**WHAT THE TASK REQUIRES**
Return the following from the records below: each line, word for word, starting with the line that contains "CO(2) + phosphoenolpyruvate" and going on through the line that contains "succinate(2-) + a menaquinone", with nothing outside that range.

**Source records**
────────────────────

37. MNXR9564_i, EC 1.14.11.34
   H(+) + N(omega)-hydroxyarginine + CO(2) + succinate(2-) <-> 2-oxoglutarate + dioxygen + L-argininium(1+)  (intracellular)

38. MNXR61625_i
   CoA + 2-oxoglutarate + NAD(+) <-> NADH(2-) + CO(2) + succinyl-CoA  (intracellular)
   Genes: MetaCyc_GJU3_345_MONOMER

39. MNXR64196_i, EC 2.3.1.117
   H2O + (S)-2,3,4,5-tetrahydrodipicolinate(2-) + succinyl-CoA <-> CoA + L-2-succinylamino-6-oxoheptanedioate(3-)  (intracellular)
   Genes: MetaCyc_GJU3_373_MONOMER

40. MNXR64187_i, EC 6.2.1.5
   ADP + phosphate + succinyl-CoA <-> CoA + succinate(2-) + ATP  (intracellular)
   Genes: MetaCyc_GJU3_346_MONOMER or MetaCyc_GJU3_347_MONOMER

41. succinate:acceptor oxidoreductase, EC 1.3.99.1
   AH2 + fumarate(2-) <-> succinate(2-) + an oxidized electron acceptor  (intracellular)
   Genes: WIGMOR_0339 or WIGMOR_0340 or WIGMOR_0341 or WIGMOR_0342

42. MNXR62055_i, EC 1.14.-.-
   H2O + 3-demethylubiquinol-8 + an oxidized electron acceptor <-> 5-methoxy-2-methyl-3-octaprenylhydroquinone + AH2 + dioxygen  (intracellular)
   Genes: MetaCyc_GJU3_284_MONOMER

43. MNXR36762_i, EC 2.1.1.201
   H(+) + 5-methoxy-2-methyl-3-octaprenylhydroquinone + S-adenosyl-L-homocysteine <-> S-adenosyl-L-methionine + 6-methoxy-2-octaprenylhydroquinone  (intracellular)
   Genes: MetaCyc_GJU3_129_MONOMER

44. MNXR36761_i, EC 1.14.13.-
   H2O + NADP(+) + 6-methoxy-2-octaprenylhydroquinone <-> H(+) + 2-methoxy-6-(all-trans-octaprenyl)phenol + dioxygen + NADPH  (intracellular)
   Genes: MetaCyc_GJU3_331_MONOMER

45. MNXR22215_i
   2 Fe(2+) + 2 dioxygen <-> 2 Fe(3+) + 2 superoxide  (intracellular)

46. MNXR62621_i
   H(+) + Fe(2+) + hydrogen peroxide <-> Fe(3+) + H2O + hydroxyl  (intracellular)

47. MNXR62372_i
   H(+) + 8-oxo-dGTP <-> dGTP(3-) + hydroxyl  (intracellular)

48. MNXR62371_i
   H(+) + 8-oxo-GTP <-> GTP + hydroxyl  (intracellular)

49. MNXR24366_i
   H2O + dGTP(3-) + an oxidized flavodoxin <-> a reduced flavodoxin + GTP  (intracellular)

50. MNXR24365_i
   H2O + dATP + an oxidized flavodoxin <-> ATP + a reduced flavodoxin  (intracellular)

51. MNXR24363_i
   H2O + dCTP(3-) + an oxidized flavodoxin <-> a reduced flavodoxin + CTP(3-)  (intracellular)

52. MNXR24364_i
   H2O + an oxidized flavodoxin + dUTP(3-) <-> UTP (3-) + a reduced flavodoxin  (intracellular)

53. RXN-13837
   7-oxoheptanoyl-[acyl-carrier-protein]: + an oxidized flavodoxin + H2O <-> a pimelyl-[acp] + a reduced flavodoxin + H(+)  (intracellular)

54. MNXR21513_i, EC 3.1.1.85
   H(+) + a pimelyl-[acp] + methanol <-> a pimelyl-[acp] methyl ester + H2O  (intracellular)

55. MNXR21512_i, EC 1.3.1.10
   H(+) + an enoylpimelyl-[acp] methyl ester + NADPH <-> a pimelyl-[acp] methyl ester + NADP(+)  (intracellular)

56. MNXR5632_i, EC 1.1.1.-, 1.1.1.42
   H(+) + oxalatosuccinate(3-) + NADPH <-> D-threo-isocitrate(3-) + NADP(+)  (intracellular)

57. MNXR444_i, EC 4.2.1.3
   H2O + cis-aconitate(3-) <-> D-threo-isocitrate(3-)  (intracellular)

58. MNXR3069_i, EC 1.1.1.42
   D-threo-isocitrate(3-) + NADP(+) <-> CO(2) + 2-oxoglutarate + NADPH  (intracellular)

59. MNXR19607_i, EC 1.2.4.2
   2 H(+) + a [2-oxoglutarate dehydrogenase E2 protein] N6-lipoyl-L-lysine + 2-oxoglutarate <-> a [2-oxoglutarate dehydrogenase E2 protein] N6-S-succinyldihydrolipoyl-L-lysine + CO(2)  (intracellular)

60. MNXR63852_i, EC 2.3.1.61
   H(+) + a [2-oxoglutarate dehydrogenase E2 protein] N6-dihydrolipoyl-L-lysine + succinyl-CoA <-> CoA + a [2-oxoglutarate dehydrogenase E2 protein] N6-S-succinyldihydrolipoyl-L-lysine  (intracellular)

61. MNXR62608_i, EC 4.1.1.32
   CO(2) + phosphoenolpyruvate + IDP <-> ITP(3-) + oxaloacetate  (intracellular)
   Genes: MetaCyc_GJU3_171_MONOMER

62. MNXR37177_i, EC 1.1.5.4
   a quinone + (S)-malate <-> a quinol + oxaloacetate  (intracellular)
   Genes: MetaCyc_GJU3_672_MONOMER

63. MNXR52452_i, EC 1.1.5.4
   a menaquinol + oxaloacetate <-> a menaquinone + (S)-malate  (intracellular)

64. MNXR63934_i, EC 1.3.5.3
   protoporphyrinogen(2-) + 3 a menaquinone <-> 3 a menaquinol + Protoporphyrin  (intracellular)
   Genes: MetaCyc_GJU3_133_MONOMER

65. MNXR52112_i, EC 1.3.5.4
   succinate(2-) + a menaquinone <-> a menaquinol + fumarate(2-)  (intracellular)
   Genes: MetaCyc_GJU3_342_MONOMER

66. MNXR64189_i, EC 1.3.5.1
   succinate(2-) + L-glutamine residue <-> an ubiquinol + fumarate(2-)  (intracellular)
   Genes: MetaCyc_GJU3_342_MONOMER

67. MNXR63984_i
   H(+) + an ubiquinol + (S)-1-pyrroline-5-carboxylate <-> L-proline + L-glutamine residue  (intracellular)
   Genes: MetaCyc_GJU3_328_MONOMER

68. MNXR63948_i, EC 1.3.5.2, 1.3.99.11
   (S)-dihydroorotate + L-glutamine residue <-> an ubiquinol + orotate  (intracellular)
   Genes: MetaCyc_GJU3_655_MONOMER

69. MNXR63907_i, EC 1.10.3.10
   8 H(+) + 2 H2O + 2 L-glutamine residue <-> 8 H(+) + 2 an ubiquinol + dioxygen  (intracellular)
   Genes: MetaCyc_GJU3_634_MONOMER or MetaCyc_GJU3_635_MONOMER or MetaCyc_GJU3_636_MONOMER or MetaCyc_GJU3_637_MONOMER

70. MNXR63900_i, EC 1.1.5.3
   L-glutamine residue + sn-glycerol 3-phosphate(2-) <-> an ubiquinol + glycerone phosphate  (intracellular)
   Genes: MetaCyc_GJU3_210_MONOMER

71. MNXR63906_i, EC 1.10.3.-
   4 H(+) + 2 H2O + 2 L-glutamine residue <-> 4 H(+) + 2 an ubiquinol + dioxygen  (intracellular)

72. MNXR26753_i, EC 1.10.3.9
   2 plastoquinol-9 + dioxygen <-> 2 plastoquinone-9 + 2 H2O + 4 hnu  (intracellular)

73. Plastoquinol:oxidized-plastocyanin oxidoreductase, EC 1.10.9.1, 1.10.99.1
   2 H(+) + plastoquinol-9 + 2 an oxidized plastocyanin <-> 4 H(+) + plastoquinone-9 + 2 a reduced plastocyanin  (intracellular)

74. plastocyanin:ferredoxin oxidoreductase (light-dependent), EC 1.97.1.12
   reduced ferredoxin + an oxidized plastocyanin <-> oxidized ferredoxin + hnu + a reduced plastocyanin  (intracellular)

75. Ferredoxin:NADP+ oxidoreductase, EC 1.18.1.2
   H(+) + 2 reduced ferredoxin + NADP(+) <-> 2 oxidized ferredoxin + NADPH  (intracellular)
   Genes: MetaCyc_GJU3_505_MONOMER
One subsystem of 1_base (AuReMe/MeneVal), a genome-scale metabolic model of an organism or community that the file does not name: 5 reactions and 6 genes.

1. Putative arginine deiminase
   H2O + L-arginine ⇌ ammonium + L-citrulline  (cytosol)
   Genes: c5350

2. Ornithine carbamoyltransferase
   L-ornithine + carbamoyl phosphate ⇌ H+ + L-citrulline + phosphate  (cytosol)
   Genes: (c5348 and c5353) or (c3448) or (c5353) or (c5348)

3. Ornithine--oxo-glutarate aminotransferase
   L-ornithine + 2-oxoglutarate ⇌ L-glutamate + L-glutamate-5-semialdehyde  (cytosol)
   Genes: c3828

4. L-glutamate 5-semialdehyde dehydratase (spontaneous)
   H+ + H2O + (S)-1-pyrroline-5-carboxylate ⇌ L-glutamate-5-semialdehyde  (cytosol)

5. Pyrroline-5-carboxylate reductase
   (S)-1-pyrroline-5-carboxylate + 2 H+ + NAD(P)H → L-proline + NAD(P)+  (cytosol)
   Genes: c0493

Subsystem: PWY-8187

────────────────────

**RESPONSE TO THIS TASK**
   CO(2) + phosphoenolpyruvate + IDP <-> ITP(3-) + oxaloacetate  (intracellular)
   Genes: MetaCyc_GJU3_171_MONOMER

62. MNXR37177_i, EC 1.1.5.4
   a quinone + (S)-malate <-> a quinol + oxaloacetate  (intracellular)
   Genes: MetaCyc_GJU3_672_MONOMER

63. MNXR52452_i, EC 1.1.5.4
   a menaquinol + oxaloacetate <-> a menaquinone + (S)-malate  (intracellular)

64. MNXR63934_i, EC 1.3.5.3
   protoporphyrinogen(2-) + 3 a menaquinone <-> 3 a menaquinol + Protoporphyrin  (intracellular)
   Genes: MetaCyc_GJU3_133_MONOMER

65. MNXR52112_i, EC 1.3.5.4
   succinate(2-) + a menaquinone <-> a menaquinol + fumarate(2-)  (intracellular)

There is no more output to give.